To cope with my infatuation, I put posters of Green Day and Bowie on my walls. I listen to loads of recordings and fantasize about making them. Can you guess what I want to be? A creative musician. (And not some correct, accomplished classical-pianist like I already am. They aren't musicians.) Music is the most instinctive of all the arts. It cummicates the most powerfully and purely to myself and to most people. Creating music like that would be redemptive. It would be my way of knowing that I have good instincts, good ideas, and a good soul, with an instictive message coming from the heart. I already know I can be clever and regurgitate the information they give me in school. But can I say something original? Do I have an original mind?
Daily observation shows me what happens when you don't have an original mind. I won't name names, but I look around at most of the people in my life and think they suffered because they didn't think for themselves and didn't find their voice. To not have a voice or to fail to articulate it is spiritual death to me. I'm deathly afraid of not having anything to say. Of not having talent, ability, soul. What is there to life, then? What motivation to grow up? What is there to look forward to? I have to be in love with life to want to live it. I have to find my voice in music or else life does not seem worth living.

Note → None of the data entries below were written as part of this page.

GO term: cholesterol-protein transferase activity
Species: Xenopus laevis
Database: Gene Ontology annotations
Description: Catalysis of the reaction: cholesterol + glycyl-L-cysteinyl-[protein] + H+ = [protein]-C-terminal glycyl cholesterol ester + N-terminal L-cysteinyl-[protein].
Identifier: GO:0140853
Parent terms: is a transferase activity; is a catalytic activity, acting on a protein
Aspect: molecular function
Evidence codes: ISS sequence or structural similarity

Genes annotated directly: enables, ISS (4):
- dhh.L (desert hedgehog L homeolog)
- dhh.S (desert hedgehog S homeolog)
- ihh.S (indian hedgehog S homeolog)
- shh.L (sonic hedgehog L homeolog)
Gene list: Teratoma
Species: Homo sapiens
Database: Harmonizome dataset CTD Gene-Disease Associations
Description: A germ cell and embryonal cancer that is an encapsulated tumor with tissue or organ components resembling normal derivatives of all three germ layers. (Human Disease Ontology, DOID_3307)
Link: http://ctdbase.org/detail.go?type=disease&acc=MESH:D013724
Set type: disease
Association: gene-disease associations by manual literature curation
Measurement: association by literature curation

Genes (54):
- PARP1 (poly(ADP-ribose) polymerase 1)
- BUB3 (BUB3 mitotic checkpoint protein)
- CDKN1B (cyclin dependent kinase inhibitor 1B)
- CDKN1A (cyclin dependent kinase inhibitor 1A)
- TNFAIP3 (TNF alpha induced protein 3)
- PMS1 (PMS1 homolog 1, mismatch repair system component)
- RRM2 (ribonucleotide reductase regulatory subunit M2)
- TP53 (tumor protein p53)
- F3 (coagulation factor III, tissue factor)
- TNFSF9 (TNF superfamily member 9)
- DUSP10 (dual specificity phosphatase 10)
- CASP8 (caspase 8)
- ABCG2 (ATP binding cassette subfamily G member 2 (JR blood group))
- KPNA2 (karyopherin subunit alpha 2)
- CSF2 (colony stimulating factor 2)
- SOD2 (superoxide dismutase 2)
- LMNB1 (lamin B1)
- ABCC1 (ATP binding cassette subfamily C member 1 (ABCC1 blood group))
- AKT1 (AKT serine/threonine kinase 1)
- CCL2 (C-C motif chemokine ligand 2)
- BECN1 (beclin 1)
- UBE2C (ubiquitin conjugating enzyme E2 C)
- VCAM1 (vascular cell adhesion molecule 1)
- CASP3 (caspase 3)
- ABCC2 (ATP binding cassette subfamily C member 2)
- MAP1LC3B (microtubule associated protein 1 light chain 3 beta)
- DONSON (DNA replication fork stabilization factor DONSON)
- EGR1 (early growth response 1)
- BAX (BCL2 associated X, apoptosis regulator)
- THBS1 (thrombospondin 1)
- ID3 (inhibitor of DNA binding 3)
- EDNRB (endothelin receptor type B)
- ERBB2 (erb-b2 receptor tyrosine kinase 2)
- BCL2 (BCL2 apoptosis regulator)
- MGMT (O-6-methylguanine-DNA methyltransferase)
- BCL2L1 (BCL2 like 1)
- RPS6KB1 (ribosomal protein S6 kinase B1)
- CCN4 (cellular communication network factor 4)
- TNFRSF10B (TNF receptor superfamily member 10b)
- NR1I2 (nuclear receptor subfamily 1 group I member 2)
- CSTA (cystatin A)
- ABCB1 (ATP binding cassette subfamily B member 1)
- TYMS (thymidylate synthetase)
- CD28 (CD28 molecule)
- HSPD1 (heat shock protein family D (Hsp60) member 1)
- BIRC3 (baculoviral IAP repeat containing 3)
- RAD54L (RAD54 like)
- IL6 (interleukin 6)
- NFE2L1 (NFE2 like bZIP transcription factor 1)
- CD4 (CD4 molecule)
- TFAP2A (transcription factor AP-2 alpha)
- FANCI (FA complementation group I)
- H2AX (H2A.X variant histone)
- TOP2A (DNA topoisomerase II alpha)
Relations of Homo sapiens ADAMTSL3 in MSigDB transcription factor motif sets, through Pathway Commons

ADAMTSL3 has its expression controlled by E2F1; ELF2; ESR1; ESRRA; ETS2; PAX5; SP1; STAT5A; STAT5B.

"Pressure cooker pick my brain and tell me I'm insane"....a great Green Day lyric that describes my situation. A kind of stalemate. Why? Because when you want something so bad, to the point that failure would kill you, you never try. Because failure would, well, kill you. As a result, I rarely write songs because I think they're horrible. And then I'm just reminded of my inherent inability, or I become afraid of my inherent inability. When you want something so bad, you'll never get it...you'll strangle it. Take it from me.


1 Comments:
At 7:26 PM,
Anonymous said…
The happiest moments in life are those wherein the sensations of joy and pleasure are so intense that one is conscious of nothing else; there is no distinction made between the self and what the self experiences. A person in such a state does not even formulate the thought "I am the person experiencing this state of happiness". In fact, the moment this thought arises, it signals the end of the enchantment. Many people make the mistake of seeking this state of pure pleasure, but one must forget one's self and the desire for pleasure completely; one must find this blessed state by accident in the pursuit of some other good. There is much said in C.S. Lewis's writings about this phenomenon, particularly in "Surprised By Joy" and "The Pilgrim's Regress." Contrasted with this is the tautology "the unexamined life is not worth living." There appears to be great tension between these, yet I think that together they form two sides of a unified truth, or as Chesterton put it, a paradox which is the truth standing on its head to get attention. I think the Skeptics,while they were wrong in general, were on to something when they used philosophical discourse to get to a point where they eliminated philosophical discourse and just lived simply. I am not suggesting that it is advantageous to eliminate philosophical discourse, but at some point one must take some truth for granted as the basis for living simply. Which is to be rated more highly: the discourse about philosophical truth, or the real life opportunities to put the fruits of that discourse into practice? How could the study of life, the debate about its possible meanings, or the artistic renderings of life be considered apart from or in preference to life itself?